Je voudrais également évoquer d'autres avancées récentes, qui devront être confortées le 4 février. Première avancée : la durabilité de la feuille de route pour les trois fois vingt, soit moins 20 % d'émissions de gaz à effet de serre, 20 % au moins d'énergie renouvelable, 20 % d'économies d'énergie. Le paquet énergie-climat trace une route ambitieuse jusqu'en 2020, comme l'a voulu le Président de la République. Ces objectifs sont cohérents par rapport à ceux du Grenelle. La France tiendra ses engagements et les dépassera même probablement pour la réduction des gaz à effet de serre.
L'efficacité énergétique joue un rôle essentiel. Il faut encore accélérer nos efforts dans le cadre de plans sectoriels. Évitons cependant de nous assigner de nouveaux objectifs chiffrés contraignants en Europe, alors même que le cadre d'ensemble figure déjà dans les trois fois vingt.

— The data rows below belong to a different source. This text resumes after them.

One subsystem of 2702.497 (emmamglass/bacterialvaginosis_interactions), a genome-scale metabolic model of Gardnerella vaginalis: 6 reactions and 5 genes.
The model file names no subsystems; reactions are grouped by the subsystem or pathway that their identifiers have in BiGG, VMH, KEGG or MetaCyc.

1. 2-phenylacetamide amidohydrolase, EC 3.5.1.4
   2-Phenylacetamide + H2O + H+ <=> PACT + NH3  (cytosol)
   Genes: lagg:B0E33_10030

2. Phenylacetate-Coa Ligase, EC 6.2.1.30
   ATP + CoA + PACT => Phenylacetyl-CoA + PPi + AMP + 2 H+  (cytosol)
   Genes: dwd:DSCW_47150 or dba:Dbac_1405

3. Aldehyde:NADP+ oxidoreductase, EC 1.2.1.5
   alpha-Tolualdehyde + H2O + NADP <=> NADPH + H+ + PACT  (cytosol)

4. Acetaldehyde Dehydrogenase (Acetylating), EC 1.2.1.10
   Acetaldehyde + NAD + CoA <=> NADH + Acetyl-CoA + H+  (cytosol)
   Genes: gva:HMPREF0424_0254

5. L-phenylalanine:NAD+ oxidoreductase (deaminating), EC 1.4.1.20
   H2O + NAD + L-Phenylalanine <=> Phenylpyruvate + NADH + NH3 + H+  (cytosol)

6. Phenylpyruvate keto-enol-isomerase, EC 5.3.2.1
   Phenylpyruvate <=> enol-Phenylpyruvate  (cytosol)
   Genes: pmf:P9303_17651

Genes: lagg:B0E33_10030, dwd:DSCW_47150, dba:Dbac_1405, pmf:P9303_17651, gva:HMPREF0424_0254

Subsystem: Phenylalanine metabolism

J'en viens au deuxième point, à savoir la sécurité d'approvisionnement. Des avancées importantes ont eu lieu en 2010. Elles se sont imposées d'elles-mêmes en raison de l'actualité, notamment avec la crise russo-ukrainienne du début 2009. Je pense aussi au règlement sur la sécurité d'approvisionnement en gaz et à la directive sur les stocks pétroliers, qui ont considérablement amélioré les réponses nationales et collectives en cas de crise. Là encore, les outils mis en place au niveau européen coïncident avec ceux qui existent en France.

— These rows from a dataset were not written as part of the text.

4861. Transport of Ornithine, Extracellular Space (reversible)
   H+ [cytoplasm] + D-Ornithine [extracellular] => H+ [extracellular] + D-Ornithine [cytoplasm]

4862. HMR 9184
   Adenosine-5'-Diphosphate-D-Mannose [cytoplasm] => Adenosine-5'-Diphosphate-D-Mannose [extracellular]

4863. HMR 9184 (reversible)
   Adenosine-5'-Diphosphate-D-Mannose [extracellular] => Adenosine-5'-Diphosphate-D-Mannose [cytoplasm]

4864. HMR 9185
   D-Ribulose [cytoplasm] => D-Ribulose [extracellular]

4865. HMR 9185 (reversible)
   D-Ribulose [extracellular] => D-Ribulose [cytoplasm]

4866. HMR 9187
   D-Glucose 1,6-Bisphosphate [cytoplasm] => D-Glucose 1,6-Bisphosphate [extracellular]

4867. HMR 9187 (reversible)
   D-Glucose 1,6-Bisphosphate [extracellular] => D-Glucose 1,6-Bisphosphate [cytoplasm]

4868. HMR 9188
   Hyodesoxycholic Acid [cytoplasm] => Hyodesoxycholic Acid [extracellular]

4869. HMR 9188 (reversible)
   Hyodesoxycholic Acid [extracellular] => Hyodesoxycholic Acid [cytoplasm]

4870. Bile salt transport (hyodeoxycholic acid)
   Hyodesoxycholic Acid [cytoplasm] => Hyodesoxycholic Acid [endoplasmic_reticulum]

4871. Bile salt transport (hyodeoxycholic acid) (reversible)
   Hyodesoxycholic Acid [endoplasmic_reticulum] => Hyodesoxycholic Acid [cytoplasm]

4872. HMR 9189
   Glycodeoxycholic Acid [cytoplasm] => Glycodeoxycholic Acid [extracellular]

4873. HMR 9189 (reversible)
   Glycodeoxycholic Acid [extracellular] => Glycodeoxycholic Acid [cytoplasm]

4874. HMR 9581
   Guanidine [cytoplasm] + 621.767 prot_A0A3B2W7B3 [cytoplasm] => Guanidine [extracellular]
   Genes: Slc22a3

4875. HMR 9581 (reversible)
   Guanidine [extracellular] + 621.767 prot_A0A3B2W7B3 [cytoplasm] => Guanidine [cytoplasm]
   Genes: Slc22a3

4876. HMR 9581
   Guanidine [cytoplasm] + 369.444 prot_A0A3B2WB35 [cytoplasm] => Guanidine [extracellular]
   Genes: Slc22a1

4877. HMR 9581 (reversible)
   Guanidine [extracellular] + 369.444 prot_A0A3B2WB35 [cytoplasm] => Guanidine [cytoplasm]
   Genes: Slc22a1

4878. HMR 9582
   Guanidine [extracellular] + H+ [extracellular] + 41.9573 prot_Q8K0H1 [cytoplasm] => Guanidine [cytoplasm] + H+ [cytoplasm]
   Genes: Slc47a1

4879. HMR 9582
   Guanidine [extracellular] + H+ [extracellular] + 93.2298 prot_Q3V050 [cytoplasm] => Guanidine [cytoplasm] + H+ [cytoplasm]
   Genes: Slc47a2

4880. HMR 9583
   Metformin [cytoplasm] + 116.049 prot_O70577 [cytoplasm] => Metformin [extracellular]
   Genes: Slc22a2

4881. HMR 9583 (reversible)
   Metformin [extracellular] + 116.049 prot_O70577 [cytoplasm] => Metformin [cytoplasm]
   Genes: Slc22a2

4882. HMR 9583
   Metformin [cytoplasm] + 337.445 prot_A0A3B2WB35 [cytoplasm] => Metformin [extracellular]
   Genes: Slc22a1

4883. HMR 9583 (reversible)
   Metformin [extracellular] + 337.445 prot_A0A3B2WB35 [cytoplasm] => Metformin [cytoplasm]
   Genes: Slc22a1

4884. HMR 9584
   Metformin [extracellular] + H+ [extracellular] + 31.7677 prot_Q8K0H1 [cytoplasm] => Metformin [cytoplasm] + H+ [cytoplasm]
   Genes: Slc47a1

4885. HMR 9584
   Metformin [extracellular] + H+ [extracellular] + 0.163481 prot_Q3V050 [cytoplasm] => Metformin [cytoplasm] + H+ [cytoplasm]
   Genes: Slc47a2

4886. HMR 9610
   Sodium [extracellular] + 4.22997 prot_Q9ES88 [cytoplasm] + Succinate [extracellular] => Sodium [cytoplasm] + Succinate [cytoplasm]
   Genes: Slc13a2

4887. Succinate transport via sodium symport (reversible)
   2 Sodium [cytoplasm] + 4.22997 prot_Q9ES88 [cytoplasm] + Succinate [cytoplasm] => 2 Sodium [extracellular] + Succinate [extracellular]
   Genes: Slc13a2

4888. Succinate transport via sodium symport
   2 Sodium [extracellular] + 4.22997 prot_Q9ES88 [cytoplasm] + Succinate [extracellular] => 2 Sodium [cytoplasm] + Succinate [cytoplasm]
   Genes: Slc13a2

4889. Succinate transport via sodium symport
   3 Sodium [extracellular] + 13.2038 prot_Q91Y63 [cytoplasm] + Succinate [extracellular] => 3 Sodium [cytoplasm] + Succinate [cytoplasm]
   Genes: Slc13a3

4890. HMR 9635
   Glycophosphatidylinositol (Gpi) Signal Sequence (C-Terminal Peptide) [cytoplasm] => Glycophosphatidylinositol (Gpi) Signal Sequence (C-Terminal Peptide) [extracellular]

4891. HMR 9635 (reversible)
   Glycophosphatidylinositol (Gpi) Signal Sequence (C-Terminal Peptide) [extracellular] => Glycophosphatidylinositol (Gpi) Signal Sequence (C-Terminal Peptide) [cytoplasm]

Le troisième point concerne les infrastructures. L'importance nouvelle que leur accorde la Commission européenne est encourageante. L'Europe a besoin d'infrastructures, qu'il s'agisse de production, de stockage, de transport ou de gestion. Notre effort doit porter sur l'interconnexion des vingt-sept marchés nationaux et la recherche de routes ou de sources d'approvisionnement nouvelles. Ainsi nous parviendrons à équilibrer nos ressources et nos besoins à l'échelle européenne. Les infrastructures sont nécessaires pour la sécurité d'approvisionnement, ainsi que pour le développement des énergies renouvelables intermittentes. Nous avons obtenu au niveau européen la réalisation de plans de développement des réseaux. C'est un gage de responsabilité pour la sécurité énergétique qui permettra de mettre fin à des déséquilibres régionaux inacceptables.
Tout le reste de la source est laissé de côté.